她低头看那浚川杷,好奇道:“五哥,你方才说黄相公不肯给批,岂不是说明,奏章还在中书?”
顾延章愣了一下。
按照大晋奏事流程,折子先要往中书,门下省批核之后,再由宫中确认,复回中书,回给奏事之人。
今次黄昭亮不肯批复,为此还与张太后硬犟了起来,便说明折子在他手上。
没有中书的用印,此法不能获准,那他前日看到的,又是怎么一回事?
只略想了一下,顾延章便琢磨出了其中关窍,他苦笑起来,道:“想不到许久未见,张瑚还是一副着急做事的性子。”
他话都这样说了,季清菱哪里还会不明白。
虽然并未亲眼得见,她也能猜出来几分。
许师简不肯受命,随便一个官员,如何能压得住锐气四射的张瑚——想来此时都水监中正是他这个副职当家。
那“铁龙爪扬泥车法”乃是张瑚亲自选取,又特地递了折子上去。他头回得了差遣,以其性格,定是要做出个亮眼之绩来。
黄昭亮不肯批他的折子,却也没有什么关系,总归扯到后头,还是能批得下来。
可此时已是暮春,汛期转眼就来,若是动作得太慢,赶之不及,又待如何?
张瑚是决计不肯等的。
既是板上钉钉的事情,也不用再纠结,左右他腰杆硬,底气足,又是一心做事,并无半点私心,那——径往直中取便可!
在他看来,等到中书吵出个子丑寅卯来,说不得,水都冲进大相国寺了!
换做旁人,中书没有给复,那只好老老实实等着,可以张瑚的心气、底气,未得批复,抢先做事,实在其人能做得出来的事情。
“怨不得京中传言,说都水监主持治水,要运巨石,却器具、材料不足,连麻绳都不够。”季清菱叹了口气,“虽说修渠总有人祸,可今次这一回人祸,其实全然可以避开。”
她想了想,也无什么办法,只好问道:“已是出了人命,想来那张瑚今后做事会周全些的罢?”
顾延章点头道:“治水乃是大事,若是范大参接下来,以他之能,当无大碍。”
范尧臣与黄昭亮、许师简都不同,乃是寒素出身,少时其母便是遇得洪涝,染了患了时疫而亡。
“去岁乃是小年,汴渠、黄河沿途都有好几处堤坝大决口,小决口更是不计其数,更何况此次遇得雨水大年,水势必然大涨,更难防范。

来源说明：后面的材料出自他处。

Reaction catalysed:
- L-allo-threonine + NADP(+) = aminoacetone + CO2 + NADPH
Rhea reactions: L-allo-threonine + NADP(+) = aminoacetone + CO2 + NADPH (RHEA:43524)

Swiss-Prot proteins (8 in 8 organisms):
- Escherichia coli (strain K12): ydfG (P39831)
- Escherichia coli O157:H7: ydfG (Q8X505)
- Escherichia coli O6:H1 (strain CFT073 / ATCC 700928 / UPEC): ydfG (Q8FHD2)
- Saccharomyces cerevisiae (strain ATCC 204508 / S288c) (Baker's yeast): YMR226C (Q05016)
- Salmonella typhi: ydfG (P69935)
- Salmonella typhimurium (strain LT2 / SGSC1412 / ATCC 700720): ydfG (P69936)
- Schizosaccharomyces pombe (strain 972 / ATCC 24843) (Fission yeast): SPAC521.03 (Q9P7B4)
- Shigella flexneri: ydfG (Q83RE8)

This is EC 1.1.1.381, 3-hydroxy acid dehydrogenase.
Class: Oxidoreductases (EC 1.-.-.-) > Acting on the CH-OH group of donors (EC 1.1.-.-) > With NAD(+) or NADP(+) as acceptor (EC 1.1.1.-)
Comments:
- The enzyme, purified from the bacterium Escherichia coli and the yeast Saccharomyces cerevisiae, shows activity with a range of 3- and 4-carbon 3-hydroxy acids.
- The highest activity is seen with L-allo-threonine and D-threonine.
- The enzyme from E. coli also shows high activity with L-serine, D-serine, (S)-3-hydroxy-2-methylpropanoate and (R)-3-hydroxy-2-methylpropanoate.
- The enzyme has no activity with NAD(+) or L-threonine (cf. EC 1.1.1.103).
Regulator: PGM2
Type: protein
Organism: Homo sapiens
Identifier: Q96G03
Protein name: Phosphopentomutase

Targets:
1. PGM2 up-regulates the quantity of 2-deoxy-D-ribose 5-phosphate (small molecule) by chemical modification. PMID 17804405
2. PGM2 up-regulates the quantity of D-ribofuranose 5-phosphate(2-) (small molecule) by chemical modification. PMID 17804405
3. PGM2 up-regulates the quantity of alpha-D-glucose 1-phosphate(2-) (small molecule) by chemical modification. PMID 32898648
4. PGM2 up-regulates the quantity of alpha-D-glucose 6-phosphate(2-) (small molecule) by chemical modification. PMID 32898648
5. PGM2 down-regulates the quantity of 2-deoxy-alpha-D-ribose 1-phosphate (small molecule) by chemical modification. PMID 17804405
6. PGM2 down-regulates the quantity of alpha-D-glucose 1-phosphate(2-) (small molecule) by chemical modification. PMID 32898648
7. PGM2 down-regulates the quantity of alpha-D-glucose 6-phosphate(2-) (small molecule) by chemical modification. PMID 32898648
8. PGM2 down-regulates the quantity of alpha-D-ribose 1-phosphate(2-) (small molecule) by chemical modification. PMID 17804405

范大参既是不肯同意那‘铁龙爪扬泥车法’,想来只有亲自去管,才肯放心的。有他盯着,便是当真有事,也不会闹得太大。”
他安抚了季清菱一番,可话里话外,却是全不把希望放在张瑚身上。
没办法,当真是靠不住。
季清菱点了点头,总算是没那么担忧了。
范尧臣素有治政之能,世人皆知。
此事告一段落,季清菱便想起了借用孙卞名帖的事情,忙同顾延章详细解释了一回,最后有些得意地道:“我看那几辆马车形制不同,车夫穿着也不像是商户家的,又几辆车连在一处,便猜是几户官宦女眷结伴出游,等到孙家人拿了帖子去一问,果然没有猜错!”

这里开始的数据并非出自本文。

L-isoleucine + O2 + H2O = (S)-3-methyl-2-oxopentanoate + H2O2 + NH4(+)
Rhea reaction RHEA:61232

Participants:
- L-isoleucine [L-isoleucine zwitterion]: CHEBI:58045; formula C6H13NO2, charge 0; SMILES CC[C@H](C)[C@H]([NH3+])C(=O)[O-]
- O2 [dioxygen]: CHEBI:15379; formula O2, charge 0; SMILES O=O
- H2O [water]: CHEBI:15377; formula H2O, charge 0; SMILES O
- (S)-3-methyl-2-oxopentanoate [(S)-3-methyl-2-oxovalerate]: CHEBI:35146; formula C6H9O3, charge -1; SMILES CC[C@H](C)C(=O)C(=O)[O-]
- H2O2 [hydrogen peroxide]: CHEBI:16240; formula H2O2, charge 0; SMILES OO
- NH4(+) [ammonium]: CHEBI:28938; formula H4N, charge 1; SMILES [NH4+]
Reaction SMILES (left to right): CC[C@H](C)[C@H]([NH3+])C(=O)[O-].O=O.[H]O[H]>>CC[C@H](C)C(=O)C(=O)[O-].[H]OO[H].[H][N+]([H])([H])[H]
Status: approved, chemically balanced.
Gene Ontology function: GO:0001716 L-amino-acid oxidase activity
Cross-references: KEGG R02197
Specific form of: an L-alpha-amino acid + O2 + H2O = a 2-oxocarboxylate + H2O2 + NH4(+) (RHEA:13781)

Enzymes curated in Swiss-Prot (21 proteins, 18 organisms):
- Agkistrodon laticinctus (Broad-banded copperhead) (Agkistrodon contortrix laticinctus): L-amino-acid oxidase (P0CC16; experimental; PMID:10441379)
- Bothrops atrox (Barba amarilla) (Fer-de-lance): L-amino-acid oxidase (P0CC17; experimental; PMID:18804547)
- Bothrops jararaca (Jararaca) (Bothrops jajaraca): L-amino-acid oxidase (P0DI88; experimental; PMID:18346051, PMID:19101583)
- Bothrops jararacussu (Jararacussu): L-amino-acid oxidase BjussuLAAO-II (P0DV78; experimental; PMID:30534149); L-amino-acid oxidase BjussuLAAO-I (Q6TGQ9; experimental; PMID:22490662)
- Bothrops moojeni (Lance-headed viper) (Caissaca): L-amino-acid oxidase BmooLAAO-I (Q6TGQ8; experimental; PMID:17320169, PMID:30534149)
- Bothrops pauloensis (Neuwied's lancehead) (Bothrops neuwiedi pauloensis): L-amino-acid oxidase (B5AR80; experimental; PMID:19135502)
- Bothrops pirajai (Piraja's lancehead): L-amino-acid oxidase (P0C2D1; experimental; PMID:16809041)
- Bungarus fasciatus (Banded krait) (Pseudoboa fasciata): L-amino-acid oxidase (A8QL52; experimental; PMID:19393676)
- Calloselasma rhodostoma (Malayan pit viper) (Agkistrodon rhodostoma): L-amino-acid oxidase (P81382; experimental; PMID:8080286)
- Cerastes cerastes (Horned desert viper): L-amino acid oxidase (P0DQH9; experimental; PMID:30647580); L-amino acid oxidase (X2JCV5; experimental; PMID:25009089)
- Crotalus durissus terrificus (South American rattlesnake): L-amino acid oxidase bordonein-L (C0HJE7; experimental; PMID:31078582)
- Daboia russelii (Russel's viper) (Vipera russelii): L-amino-acid oxidase L2 (P0DI90; experimental; PMID:18384385); L-amino-acid oxidase L1 (P86535; experimental; PMID:18384385)
- Daboia siamensis (Eastern Russel's viper) (Daboia russelii siamensis): L-amino-acid oxidase (Q4F867; experimental; PMID:19523971)
- Hebeloma cylindrosporum: L-amino-acid oxidase 4 (S4S6Z0; physiological direction left-to-right; experimental; PMID:30631897, PMID:32852125, PMID:39152524)
- Lachesis muta (South American bushmaster): L-amino acid oxidase Lm29 (J7H670; experimental; PMID:22963728)
- Macrovipera lebetinus (Levantine viper) (Vipera lebetina): L-amino-acid oxidase (P81375; experimental; PMID:16828829)
- Ophiophagus hannah (King cobra) (Naja hannah): L-amino-acid oxidase (P81383; experimental; PMID:2044840)
- Vipera berus berus (Common viper): L-amino-acid oxidase (P0C2D7; experimental; PMID:16574513)

Literature: PMID:39152524, PMID:24738050, PMID:22490662
MNXR167284: reaction in the MetaNetX namespace

Reaction: 1-eicosanoyl-sn-glycero-3-phosphate + (9Z)-octadecenoyl-CoA = 1-eicosanoyl-2-(9Z)-octadecenoyl-sn-glycero-3-phosphate + CoA
Mass and charge balanced.

The same reaction in each source database:
- Rhea 37183: 1-eicosanoyl-sn-glycero-3-phosphate + (9Z)-octadecenoyl-CoA = 1-eicosanoyl-2-(9Z)-octadecenoyl-sn-glycero-3-phosphate + CoA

“孙参政的帖子,拿去有官人家面前,再有用不过了,莫说没有推脱,全是怕自己出力出得比其余几家少的。”
她只略提了几句自己在场行事,着重说了后续处置,复才道:“仓促之间,别无他法,只好借了孙参政的名头,虽是昨日已是遣了秋月带着礼去谢过了他家夫人,也道了歉,怕是还要五哥亲自上门一回才是。”
顾延章半点不以为意,道:“哪日提刑司禀事的时候,我去寻了孙参政,好生道歉便是了——其实简单提一提便可,他家不是总觉得合州那一回欠了咱们的人情吗?便当此次还得清了,省得将来还要啰嗦。”
比起这些旁人的事情,他却是更在意另一桩。
他上下打量了季清菱一回,虽是没有看见外伤,还是有些不安,便道:“那日落石,你说就在马车前头,是在前头多远?不曾伤到你罢?”又道,“还是请个大夫来看看罢?听闻有时候自家不觉得,其实受了惊悸,过上许多年才出来,有了病根就不好了。”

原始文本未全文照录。